Sodium-ion battery chemistry was discovered as long ago as lithium-ion. Due to its higher energy density, lithium-ion was developed and launched commercially in the early 1990s, while Na-ion lagged far behind. ‘People have been looking seriously into sodium since only around 2010, I would say,’ says Magda Titirici, materials scientist at Imperial College London, who is developing carbonaceous material for Na-ion anodes using recycled organic waste. Li-ion and Na-ion battery chemistries share similarities, and manufacturers could tap similar processes to make Na-ion. The advantages of Na-ion are far cheaper sodium; no expensive cobalt in the cathode; and cheaper aluminium rather than copper for the current collector.
Titirici estimates that a sodium battery would be 40% cheaper than lithium-ion batteries, with the difference especially significant in cathode costs. ‘In another five years, sodium-ion batteries should be on the market for sure,’ she says. However, sodium-ion has similar cycling characteristics and capacity fade issues as lithium-ion, and arguably safety downsides too.
UK firm Faradion has a prototype sodium ion battery that it says can deliver lithium-ion performance at lead-acid prices.
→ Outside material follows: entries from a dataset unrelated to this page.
Organism: Schizosaccharomyces pombe
Source: PomBase single-locus phenotype annotations

Genes whose perturbation gives this phenotype (4):
- cdc3 (profilin): cdc3-313 (unknown, Not assayed or wild type, microscopy) PMID:12214236
- myo1 (myosin I myo1): myo1::his3+ (disruption, Not assayed or wild type, microscopy) PMID:11076964
- rho1 (Rho family GTPase Rho1): rho1+ (wild_type, Knockdown, microscopy) PMID:9372443
- tea4 (tip elongation aberrant protein Tea4): tea4+ (wild_type, Overexpression, microscopy) PMID:15809031

Phenotype: actin cortical patches absent from cell
A cell phenotype observed in the vegetative growth phase of the life cycle in which the cell does not contain detectable actin cortical patches.
Identifier: FYPO:0006030
Synonyms: absent actin cortical patches; actin cortical patches absent from cell during vegetative growth; actin patches absent from cell
Parent terms: is a actin cortical patches present in decreased numbers
Relations of Homo sapiens CCBE1 in MSigDB transcription factor motif sets, through Pathway Commons

CCBE1 has its expression controlled by ESRRA.
# response to hydrogen sulfide

Organism: Arabidopsis thaliana
Source: Gene Ontology annotations
Aspect: biological process
Evidence codes: IEP expression pattern; IMP mutant phenotype

Any process that results in a change in state or activity of a cell or an organism (in terms of movement, secretion, enzyme production, gene expression, etc.) as a result of a hydrogen sulfide stimulus.

Genes annotated directly (1):
- NSI (nuclear shuttle interacting): involved in, IEP PMID:34812898; IMP PMID:34812898

Identifier: GO:1904880
Synonyms: response to dihydridosulfur; response to sulfane
Parent terms: is a response to chemical
GO term: positive regulation of anaphase-promoting complex-dependent catabolic process
Species: Canis lupus familiaris
Database: Gene Ontology annotations
Description: Any process that activates or increases the frequency, rate or extent of anaphase-promoting complex-dependent catabolic process.
Identifier: GO:1905786
Parent terms: is a positive regulation of proteasomal ubiquitin-dependent protein catabolic process; is a regulation of anaphase-promoting complex-dependent catabolic process
Regulates: positively regulates anaphase-promoting complex-dependent catabolic process
Aspect: biological process
Evidence codes: IBA biological aspect of ancestor; IEA electronic annotation

Genes annotated directly (3):
- CDC20 (cell division cycle 20): involved in, IBA; IEA
- CDC20B (cell division cycle 20B): involved in, IEA
- FZR1 (fizzy and cell division cycle 20 related 1): involved in, IEA
Organism: Rattus norvegicus
Source: Rat Genome Database disease ontology annotations
Further genes annotated only to more specific terms: 419
Evidence codes: ISO sequence orthology; ISS sequence or structural similarity

Genes annotated directly (40):
- Kmt2a (lysine methyltransferase 2A): ISO PMID:8361504
- Bcl2 (BCL2, apoptosis regulator): ISO from CTD PMID:26239085
- Malt1 (MALT1 paracaspase): ISO PMID:12560219
- Ephx1 (epoxide hydrolase 1): ISO from CTD PMID:11406608; ISO PMID:11406608
- Mtrr (5-methyltetrahydrofolate-homocysteine methyltransferase reductase): susceptibility, ISO PMID:15159311
- Fcgr2a (Fc gamma receptor 2A): disease progression, ISO PMID:25850245
- Rad54b (RAD54 homolog B): ISO from CTD; ISO from OMIM; ISO from ClinVar PMID:28492532
- Fpgs (folylpolyglutamate synthase): ISO from CTD PMID:17119116
- Adnp (activity-dependent neuroprotector homeobox): ISO from ClinVar PMID:24531329
- Mtss1 (MTSS I-BAR domain containing 1): ISS from MouseDO
- Cd79b (CD79b molecule): treatment, ISO PMID:19633198
- S1pr2 (sphingosine-1-phosphate receptor 2): ISS from MouseDO
- Bhmt (betaine-homocysteine S-methyltransferase): ISO from CTD PMID:17119116
- Ccnd1 (cyclin D1): susceptibility, ISO PMID:25169547
- Bcl10 (BCL10, immune signaling adaptor): ISO from CTD; ISO from OMIM
- Mthfr (methylenetetrahydrofolate reductase): ISO from CTD PMID:17488658
- Csf2 (colony stimulating factor 2): ISO from CTD PMID:11486401
- Chek2 (checkpoint kinase 2): ISO from ClinVar PMID:10617473; ISO from CTD PMID:26506619
- B2m (beta-2 microglobulin): ISO from ClinVar
- Tyms (thymidylate synthetase): ISO from CTD PMID:16365025
- Bcl6 (BCL6, transcription repressor): ISO from CTD PMID:25543051
- Rad54l (RAD54 like): ISO from CTD; ISO from OMIM; ISO from ClinVar PMID:25741868
- Cbs (cystathionine beta synthase): ISO from CTD PMID:17119116
- Braf (B-Raf proto-oncogene, serine/threonine kinase): ISO from ClinVar PMID:12068308
- Tmem260 (transmembrane protein 260): disease progression, ISO PMID:24831772
- Csf3 (colony stimulating factor 3): ISO from CTD PMID:11911406
- Tp53 (tumor protein p53): ISO from ClinVar PMID:10629033
- Cyp2e1 (cytochrome P450, family 2, subfamily e, polypeptide 1): ISO from CTD PMID:11406608
- Cd40 (CD40 molecule): treatment, ISO PMID:19636010
- Ctla4 (cytotoxic T-lymphocyte-associated protein 4): susceptibility, ISO PMID:15114591
- Tars2 (threonyl-tRNA synthetase 2, mitochondrial): ISO from ClinVar PMID:25741868
- Pon1 (paraoxonase 1): susceptibility, ISO PMID:12139735
- Prf1 (perforin 1): ISO from CTD; ISO from OMIM; ISO from ClinVar PMID:11179007
- Shmt1 (serine hydroxymethyltransferase 1): ISO from CTD PMID:17119116
- Igf2r (insulin-like growth factor 2 receptor): ISO PMID:29940770
- Icam1 (intercellular adhesion molecule 1): ISO PMID:7686390
- Anxa7 (annexin A7): ISO PMID:17708571
- Tfrc (transferrin receptor): ISO from CTD PMID:16904380
- Gpx1 (glutathione peroxidase 1): treatment, ISO PMID:25016003
- RT1-Db1 (RT1 class II, locus Db1): ISO from CTD PMID:22096508

Disease: non-Hodgkin lymphoma
A lymphoma that is characterized as any kind of lymphoma except Hodgkin's lymphoma.
Identifier: DOID:0060060
Synonyms: diffuse lymphoma; diffuse lymphomas; diffuse mixed cell lymphoma; diffuse mixed-cell lymphomas; diffuse mixed small and large cell lymphoma; Diffuse Small Cleaved Cell Lymphoma
Parent terms: is a lymphoma
Child terms with annotated genes: T-cell non-Hodgkin lymphoma (171); B-cell lymphoma (333)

The cells boast an energy density above 140Wh/kg, while Li-ion range from 100 to 250Wh/kg. For now, Na-ion batteries last for more than 2000 cycles, compared with ca 300 cycles for lead acid, and over 3000 cycles for Li-ion. ‘In future we want a sodium ion battery having 300Wh/kg and 5000 cycles, ideally,’ says Titirici.
Today, lithium-ion is popular for short-term energy storage, rather than for five hours to days timescales, and there is no commercial incentive for storing energy longer than lithium-ion’s zone of comfort. ‘But all the forecasts suggest that a market will emerge for long-term energy storage over time,’ says Brandon. ‘We need alternative chemistries, and ‘the more mixture of technologies the better,’ Titirici says.